Pisani was now making me the villain—a bitter, unmarried woman.
One of the first lessons that I’d learned as a prosecutor was that oftentimes a subtle bond is created between a defendant and jurors during a trial. Sitting together through tedious testimony, hearing intimate details about a person’s life and personality, and knowing that another human being’s fate is in your hands can create the impression that a defendant is not so different from the persons judging him. There was a tendency for jurors to think that defendants were just like them. That they shared the same values. It was difficult, I’d learned, for jurors to look at someone so ordinary, so seemingly respectable, and think of them violently poisoning their spouse. Jurors wanted to believe the good in a person. Sadly, jurors tended to empathize with defendants without even realizing it.
Pisani was using that to his full advantage.

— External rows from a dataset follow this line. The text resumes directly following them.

* alpha-D-Ribose 1-phosphate <=> D-Ribose 5-phosphate (R01057, EC 5.4.2.2). Catalysed by phosphoglucomutase: pgm.
* UMP <=> UTP. UTP + H2O <=> UMP + Diphosphate (R00662, EC 3.6.1.9, 3.6.1.-). Catalysed by nucleoside triphosphate diphosphatase: mazG; nucleoside triphosphate pyrophosphatase: Maf-like, maf.
* UMP <=> Uridine. UMP + H2O <=> Uridine + Orthophosphate (R00963, EC 3.1.3.5). Catalysed by 5'/3'-nucleotidase: surE.
* UMP <=> Uracil. UMP + Diphosphate <=> Uracil + 5-Phospho-alpha-D-ribose 1-diphosphate (R00966, EC 2.4.2.9). Catalysed by uracil phosphoribosyltransferase: GDI3345.
* Thiamin diphosphate <=> Thiamin triphosphate. Thiamin diphosphate + ADP <=> Thiamin triphosphate + AMP (R11319, EC 2.7.4.3). Catalysed by adenylate kinase: adk.
* 1-Phosphatidyl-D-myo-inositol <=> Inositol 1-phosphate. 1-Phosphatidyl-D-myo-inositol + H2O <=> Inositol 1-phosphate + 1,2-Diacyl-sn-glycerol (R03332, EC 3.1.4.3). Catalysed by phospholipase C: plcA (GDI2475), plcN (GDI2477).
* Inositol 1-phosphate <=> myo-Inositol. Inositol 1-phosphate + H2O <=> myo-Inositol + Orthophosphate (R01185, EC 3.1.3.25). Catalysed by myo-inositol-1(or 4)-monophosphatase: suhB.
* myo-Inositol <=> 2,4,6/3,5-Pentahydroxycyclohexanone. myo-Inositol + NAD+ <=> 2,4,6/3,5-Pentahydroxycyclohexanone + NADH + H+ (R01183, EC 1.1.1.18). Catalysed by myo-inositol 2-dehydrogenase / D-chiro-inositol 1-dehydrogenase: idhA (GDI0366).
* 2,4,6/3,5-Pentahydroxycyclohexanone <=> 3D-3,5/4-Trihydroxycyclohexane-1,2-dione. 2,4,6/3,5-Pentahydroxycyclohexanone <=> 3D-3,5/4-Trihydroxycyclohexane-1,2-dione + H2O (R02782, EC 4.2.1.44). Catalysed by inosose dehydratase: iolE (GDI0363).
* 3D-3,5/4-Trihydroxycyclohexane-1,2-dione <=> 5-Deoxy-D-glucuronate. 3D-3,5/4-Trihydroxycyclohexane-1,2-dione + H2O <=> 5-Deoxy-D-glucuronate (R08603, EC 3.7.1.22). Catalysed by 3D-(3,5/4)-trihydroxycyclohexane-1,2-dione acylhydrolase (decyclizing): iolD (GDI0362).
* 5-Deoxy-D-glucuronate <=> 2-Deoxy-5-keto-D-gluconic acid (R08503, EC 5.3.1.30). Catalysed by 5-deoxy-glucuronate isomerase: IolB (GDI0364).
* Menaquinone <=> Menaquinol. Menaquinone + H+ + NADH <=> Menaquinol + NAD+ (R02964, EC 1.6.5.2). Catalysed by NAD(P)H dehydrogenase (quinone): GDI0214, GDI1006; NAD(P)H dehydrogenase (quinone): wrbA (GDI1484); NAD(P)H dehydrogenase (quinone): nmrA (GDI1122).
* 2-Polyprenyl-6-methoxyphenol <=> 2-Polyprenyl-6-methoxy-1,4-benzoquinone. 2-Polyprenyl-6-methoxyphenol + Oxygen <=> 2-Polyprenyl-6-methoxy-1,4-benzoquinone + H2O (R08773, EC 1.14.13.-). Catalysed by 2-octaprenyl-6-methoxyphenol hydroxylase: ubiH.
* 2-Polyprenyl-6-methoxy-1,4-benzoquinone <=> 2-Polyprenyl-3-methyl-6-methoxy-1,4-benzoquinone. 2-Polyprenyl-6-methoxy-1,4-benzoquinone + S-Adenosyl-L-methionine <=> 2-Polyprenyl-3-methyl-6-methoxy-1,4-benzoquinone + S-Adenosyl-L-homocysteine (R08774). Catalysed by demethylmenaquinone methyltransferase / 2-methoxy-6-polyprenyl-1,4-benzoquinol methylase: ubiE.
* Links Ubiquinol and Ubiquinone. 2 Ubiquinol + Oxygen + 4 H+ <=> 2 Ubiquinone + 2 H2O + 4 H+ (R11325, EC 7.1.1.7). Catalysed by cytochrome bd ubiquinol oxidase subunit I: cydA (GDI0535); cytochrome bd ubiquinol oxidase subunit II: cydB (GDI0534).
* Links Ubiquinol and Ubiquinone. 2 Ubiquinol + Oxygen + 8 H+ <=> 2 Ubiquinone + 2 H2O + 8 H+ (R11335, EC 7.1.1.3). Catalysed by cytochrome o ubiquinol oxidase subunit II: cyoA (GDI2035); cytochrome o ubiquinol oxidase subunit I: cyoB (GDI2034).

Continuing his attack, he said, “Look at what sort of witnesses Ms. Fox is asking you to believe. An assistant medical examiner who is so weak-spined that he changes his ruling just because she asked him to. A psychiatrist who discharged a young patient only to have him kill himself. An alcoholic best friend who is an admitted liar. A hallucinating stripper and the defendant’s own bitter daughter. Who would want their fate determined by such questionable testimony? If you look for cold, hard evidence, you will find that there is none. The only evidence is that this poor woman died from an overdose taken in milk. No one knows who put that cocaine there or
why.”
Pisani ended in his traditional manner: by discussing reasonable doubt. “Your job is to determine whether the evidence proves guilt beyond a reasonable doubt. This means you must decide if the evidence is truthful and compelling. I know you’ve all seen photos of Lady Justice. She is wearing a blindfold and holding a scale. As jurors, you are required to put guilt on one side of that scale. On the other side, you put reasonable doubt. Under our legal system, if there is even the slightest bit of reasonable doubt—even the weight of a feather—on those scales, then the law requires you—it doesn’t really give you a choice—it demands that you to find the defendant not guilty regardless of what’s on the other side—no matter how heavy that side is.”

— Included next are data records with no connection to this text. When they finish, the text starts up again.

EMBL GEMs Lactobacillus rapi DSM 19907 JCM 15042: Methylglyoxal Metabolism
Organism: Lactobacillus rapi DSM 19907 JCM 15042
4 reactions and 6 genes.
The model file names no subsystems; reactions are grouped by the subsystem or pathway that their identifiers have in BiGG, VMH, KEGG or MetaCyc.

- H2O + (R)-S-Lactoylglutathione -> Reduced glutathione + H+ + D-Lactate in the cytosol. Hydroxyacylglutathione hydrolase (EC 3.1.2.6), no gene assigned.
- Dihydroxyacetone phosphate -> Methylglyoxal + Phosphate in the cytosol. Methylglyoxal synthase (EC 4.2.3.3), encoded by WP_056981824.1 or spontaneous.
- H+ + Methylglyoxal + Nicotinamide adenine dinucleotide phosphate - reduced -> Acetol + Nicotinamide adenine dinucleotide phosphate in the cytosol. Aldose reductase (methylglyoxal) (EC 1.1.1.-), encoded by WP_054747839.1 or WP_056981981.1 or WP_056982128.1 or WP_056983359.1.
- H+ + Methylglyoxal + Nicotinamide adenine dinucleotide - reduced -> D-Lactaldehyde + Nicotinamide adenine dinucleotide in the cytosol. D-Lactaldehyde:NAD+ 1-oxidoreductase (EC 1.1.1.79), encoded by WP_056982501.1.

Continuing, Pisani said, “Every accused person in our society is presumed innocent until the state proves otherwise. The law demands that you begin your deliberations by recognizing that my client is innocent. It’s up to the prosecutor to prove him guilty. The defense doesn’t have to solve this case or explain loose ends. That is not our responsibility. The law says my client is innocent until the state presents such evidence that every one of you is convinced beyond a reasonable doubt that he committed this crime. When you retire, remember those scales, remember that if there is the slightest feather of doubt—and I promise you that there is plenty of reasonable doubt in this case—then you must acquit my client.”

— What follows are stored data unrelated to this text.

KBase model GCF_000185805.1: Transport, Inner Membrane
Organism: Thermovibrio ammonificans HB-1
3 reactions and 3 genes.
The model file names no subsystems; reactions are grouped by the subsystem or pathway that their identifiers have in BiGG, VMH, KEGG or MetaCyc.

- H2O [cytosol] + ATP [cytosol] + Cbl [extracellular space] => ADP [cytosol] + Phosphate [cytosol] + H+ [cytosol] + Cbl [cytosol]. Cob(1)alamin transport via ABC system (EC 3.6.3.33), encoded by THEAM_RS01005 and THEAM_RS09355.
- L-Glutamate [extracellular space] + Na+ [extracellular space] <=> L-Glutamate [cytosol] + Na+ [cytosol]. Na+/glutamate symport, encoded by THEAM_RS04225.
- D-Glucose [extracellular space] + Phosphoenolpyruvate [cytosol] => Pyruvate [cytosol] + D-glucose-6-phosphate [cytosol]. D-glucose transport via PEP:Pyr PTS, no gene assigned.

I had to hand it to Pisani. He’d used every trick in the book: equating reasonable doubt with a feather, yelling at times and whispering at others, making his closing a call to justice that any law-abiding citizen would acquit this murderer. He was good.
58
As Pisani returned to his seat, I glanced at the notes I had been carefully scribbling during his closing, nervously reached into my pocket, and removed a Junior Mint that I had taken from my desk and stashed there. I waved my hand across my mouth to hide what I was doing and chewed it.